Istanbul's Districts Roll Out Free Senior Fitness Programs This Summer
Municipal councils across the city are expanding outdoor exercise sessions for residents over 60, with new slots opening at Maçka Park and along the Bosphorus waterfront.
Municipal councils across the city are expanding outdoor exercise sessions for residents over 60, with new slots opening at Maçka Park and along the Bosphorus waterfront.

Istanbul's Beşiktaş and Üsküdar municipalities are running free supervised group fitness sessions for residents aged 60 and over this July, with morning classes already drawing dozens of participants to parkside venues that the councils say have seen a 40 percent increase in enrolments compared to the same period last year. The programs, coordinated under the broader Aktif Yaşam (Active Life) initiative launched by the Istanbul Metropolitan Municipality in 2024, are now operating at seven outdoor sites across the European and Asian sides of the city.
The timing is not accidental. Turkey's Health Ministry published figures earlier this year showing that cardiovascular disease accounts for nearly 38 percent of deaths among adults over 65 in the country. Sedentary behaviour among older urban residents — accelerated during the pandemic years and not fully reversed since — sits at the centre of that statistic. Doctors at Acıbadem Hospital's Kadıköy branch have been quietly referring patients into municipal exercise programs since the spring, a sign that the medical community is watching these councils with genuine interest.

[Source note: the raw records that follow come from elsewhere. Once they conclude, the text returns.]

Set: btn1a1
Organism: Homo sapiens
Source: Harmonizome dataset GeneRIF Biological Term Annotations
Set type: biological term
Association: gene-biological term associations from literature-supported statements describing functions of genes
Measurement: association by literature curation
butyrophilin, subfamily 1, member A1. Butyrophilin is the major protein associated with fat droplets in the milk. It is a member of the immunoglobulin superfamily. It may have a cell surface receptor function. The human butyrophilin gene is localized in the major histocompatibility complex (MHC) class I region of 6p and may have arisen relatively recently in evolution by the shuffling of exons between 2 ancestral gene families [provided by RefSeq, Jul 2008] (NCBI Entrez Gene Database, 696)

Genes (3):
- AKT1 (AKT serine/threonine kinase 1)
- BTN1A1 (butyrophilin subfamily 1 member A1)
- XDH (xanthine dehydrogenase)
Organism: Gallus gallus
Source: Gene Ontology annotations
Aspect: molecular function
Evidence codes: IEA electronic annotation

Genes annotated directly (2):
- TAP1 (transporter 1, ATP binding cassette subfamily B member, MHCB region): enables, IEA
- TAP2 (transporter 2, ATP binding cassette subfamily B member, MHCB region): enables, IEA

GO term: MHC class Ib protein binding
Binding to a major histocompatibility complex class Ib molecules.
Identifier: GO:0023029
Parent terms: is a MHC protein binding
isolated growth hormone deficiency type IA
Xenopus laevis, Alliance of Genome Resources disease annotations

An isolated growth hormone deficiency characterized by autosomal recessive inheritance of severe dwarfism with onset by 6 months of age and variable development of antibodies to growth hormone following exogenous supplementation that has material basis in null mutations in the GH1 gene on chromosome 17q23.3.

Identifier: DOID:0060873
Synonyms: ATELEIOTIC DWARFISM; IGHD1A; IGHD IA; ILLIG-type growth hormone deficiency; isolated growth hormone deficiency, autosomal recessive; Isolated growth hormone deficiency, type 1b
Parent terms: is a isolated growth hormone deficiency
Evidence codes: IEA electronic annotation

Associated genes (3):
- gh1.S (growth hormone 1 S homeolog): implicated via orthology, IEA based on GH1 (Hsa)
- dna2.S (DNA replication helicase/nuclease 2 S homeolog): implicated via orthology, IEA based on DNA2 (Hsa)
- gh1.L (growth hormone 1 L homeolog): implicated via orthology, IEA based on GH1 (Hsa)
metaphase chromosome alignment
Canis lupus familiaris, Gene Ontology annotations

A chromosome localization process whereby chromosomes are positioned in a specific order and orientation at the metaphase plate (spindle equator), during chromosome segregation. This alignment ensures that each daughter cell will receive the correct number of chromosomes during cell division.

Identifier: GO:0051310
Parent terms: is a chromosome localization; part of nuclear chromosome segregation
Child terms with annotated genes: mitotic metaphase chromosome alignment (41); attachment of spindle microtubules to kinetochore (20); meiotic metaphase chromosome alignment (2)
Aspect: biological process
Evidence codes: IBA biological aspect of ancestor; IEA electronic annotation

Genes annotated directly (3):
- CENPF (centromere protein F): involved in, IBA; IEA
- CENPQ (centromere protein Q): involved in, IBA; IEA
- INCENP (inner centromere protein): involved in, IBA; IEA

Genes annotated directly: involved in, IEA (11):
CENPE, GEM, KIF22, KIF2B, KIF2C, MAP1S, MEIOC, SACK1D, SKA3, SPICE1, TRAPPC12

Further genes annotated to more specific terms (48):
A0A8I3MVX6 A0A8I3NMS6 A0A8I3PB01 A0A8I3PE27 ABRAXAS1 ABRAXAS2 ANKRD53 CCDC66 CCNB1 CDCA5 CDCA8 CENPA CENPC CEP57 CHAMP1 CHMP1A CHMP2A CHMP2B CHMP3 CHMP4A CHMP4C CHMP7 EML4 KIF14 KIF18A
KIFC1 KNL1 LOC100684931 LOC100687713 LOC487020 LOC612779 MAD1L1 NDC80 NUDC NUF2 NUP62 PIBF1 PSRC1 RAB11A RAB24 RRS1 SGO1 SPC25 SPDL1 TEX14 VPS4A ZNF207 ZW10
Organism: Danio rerio
Source: ZFIN single-gene phenotypes, by affected structure or process
Aspect: zebrafish anatomy

Genes whose perturbation gives this phenotype (2):
- fgf20a (fibroblast growth factor 20a): (bone resorption increased occurrence) fgf20a<zp3/zp3> (AB) ZDB-PUB-140102-8; (ossification involved in bone remodeling decreased occurrence) fgf20a<zp3/zp3> (AB) ZDB-PUB-140102-8
- gnptab (N-acetylglucosamine-1-phosphate transferase subunits alpha and beta): (ossification decreased occurrence) WT + MO1-gnptab ZDB-PUB-150926-4; (decreased amount) WT + MO1-gnptab ZDB-PUB-150926-4

Further genes annotated to more specific terms (102):
- duk
- bka
- scxa (scleraxis bHLH transcription factor a)
- shox (shox homeobox)
- slc10a7 (solute carrier family 10 member 7)
- fgfr3 (fibroblast growth factor receptor 3)
- fgf10a (fibroblast growth factor 10a)
- unm_t30462
- acvr2aa (activin A receptor type 2Aa)
- nkx3-2 (NK3 homeobox 2)
- plcb3 (phospholipase C, beta 3 (phosphatidylinositol-specific))
- mef2ca (myocyte enhancer factor 2ca)
- polr1d (RNA polymerase I and III subunit D)
- b3gat3 (beta-1,3-glucuronyltransferase 3 (glucuronosyltransferase I))
- jag1b (jagged canonical Notch ligand 1b)
- prdm16 (PR domain containing 16)
- col11a2 (collagen, type XI, alpha 2)
- sox9a (SRY-box transcription factor 9a)
- rfc2 (replication factor C (activator 1) 2)
- mecom (MDS1 and EVI1 complex locus)
- sox9b (SRY-box transcription factor 9b)
- unm_t30734
- unm_t30464
- unm_t30356
- cfdp1 (chromatin remodeling protein CFDP1)
- ostn (osteocrin)
- unm_t30354
- atp2b1a (ATPase plasma membrane Ca2+ transporting 1a)
- sp7 (Sp7 transcription factor)
- panx3 (pannexin 3)
- fgf8a (fibroblast growth factor 8a)
- crocc2 (ciliary rootlet coiled-coil, rootletin family member 2)
- unm_t31259
- ids (iduronate 2-sulfatase)
- rnf2 (ring finger protein 2)
- wls (Wnt ligand secretion mediator)
- msmo1 (methylsterol monooxygenase 1)
- pax9 (paired box 9)
- unm_mh18
- gpr137ba (G protein-coupled receptor 137Ba)
- unm_t30364
- chd7 (chromodomain helicase DNA binding protein 7)
- stat3 (signal transducer and activator of transcription 3 (acute-phase response factor))
- nucleolin (nucleolin multifunctional protein)
- gpc4 (glypican 4)
- unm_t30539
- unm_t30634
- unm_t30620
- slc35b2 (solute carrier family 35 member B2)
- unm_t30619
- itpr1b (inositol 1,4,5-trisphosphate receptor, type 1b)
- unm_t30635
- uxs1 (UDP-glucuronate decarboxylase 1)
- polr1c (RNA polymerase I and III subunit C)
- hand2 (heart and neural crest derivatives expressed 2)
- unm_t30363
- kat2b (lysine acetyltransferase 2B)
- edn1 (endothelin 1)
- kat2a (lysine acetyltransferase 2A)
- hes4 (hes family bHLH transcription factor 4)
- rfc5 (replication factor C (activator 1) 5)
- notch2 (notch receptor 2)
- gper1 (G protein-coupled estrogen receptor 1)
- skib (SKI proto-oncogene b)
- gdf11 (growth differentiation factor 11)
- trpm7 (transient receptor potential cation channel, subfamily M, member 7)
- ahr2 (aryl hydrocarbon receptor 2)
- hamp (hepcidin antimicrobial peptide)
- gba1 (glucosylceramidase beta 1)
- sbds (SBDS ribosome maturation factor)
- unm_tft72
- ptch1 (patched 1)
- pou3f3b (POU class 3 homeobox 3b)
- ext2 (exostosin glycosyltransferase 2)
- unm_t30609
- ewsr1a (EWS RNA binding protein 1a)
- alx3 (ALX homeobox 3)
- acvr2ba (activin A receptor type 2Ba)
- brpf1 (bromodomain and PHD finger containing, 1)
- pth1a (parathyroid hormone 1a)
- rspo2 (R-spondin 2)
- rmrp
- fosab (Fos proto-oncogene, AP-1 transcription factor subunit b)
- sox32 (SRY-box transcription factor 32)
- cyp26b1 (cytochrome P450 family 26 subfamily B member 1)
- nomo (nodal modulator)
- furina (furin, paired basic amino acid cleaving enzyme a)
- shoc2 (SHOC2 leucine rich repeat scaffold protein)
- lrp5 (low density lipoprotein receptor-related protein 5)
- hdac4 (histone deacetylase 4)
- emx2 (empty spiracles homeobox 2)
- grem2b (gremlin 2, DAN family BMP antagonist b)
- ccn2a (cellular communication network factor 2a)
- tgfb3 (transforming growth factor, beta 3)
- unm_t30463
- bum
- clcn7 (Cl-/H+ antiporter 7)
- sumf1 (sulfatase modifying factor 1)
- tgfb2 (transforming growth factor, beta 2)
- rspo3 (R-spondin 3)
- ihha (Indian hedgehog signaling molecule a)
- unm_t31535

Phenotype: dermatocranium
Anatomical cluster that is part of the cranium and composed of dermally derived bones.
Identifier: ZFA:0000863
Synonyms: dermal bone cranium
Parent terms: is a anatomical cluster; part of cranium
Child terms with annotated genes: dentary (18); opercle (62); maxilla (22); subopercle (1); nasal bone (4); infraorbital (2); anguloarticular (4); branchiostegal ray (31); parietal bone (4); frontal bone (5); parasphenoid (29); premaxilla (5); pterotic (1); ectopterygoid (3); entopterygoid (13); interopercle (1); supraorbital bone (5); kinethmoid bone (4)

At Maçka Demokrasi Parkı in Nişantaşı, certified fitness instructors employed by the Şişli municipality lead 45-minute sessions every Tuesday and Thursday at 8:00 a.m. The sessions mix low-impact cardio, resistance band work, and stretching drawn from a Turkish Ministry of Youth and Sports approved protocol. Participants need only register at the Şişli municipal website or walk in to the park's main entrance on Bronz Sokak. No equipment, no fee, no GP referral required.
Across the Bosphorus, Üsküdar municipality is running parallel sessions at Validebağ Korusu, a wooded recreational area in Altunizade that stretches across roughly 45 hectares and offers shaded paths well-suited to summer exercise. Those classes run Monday, Wednesday, and Friday, also at 8:00 a.m., and include a dedicated tai chi-style balance training segment developed in consultation with physiotherapists from the Üsküdar Public Health Directorate. A third location, the waterfront promenade at Salacak on the Asian side, hosts informal walking groups under the same program umbrella every Saturday morning.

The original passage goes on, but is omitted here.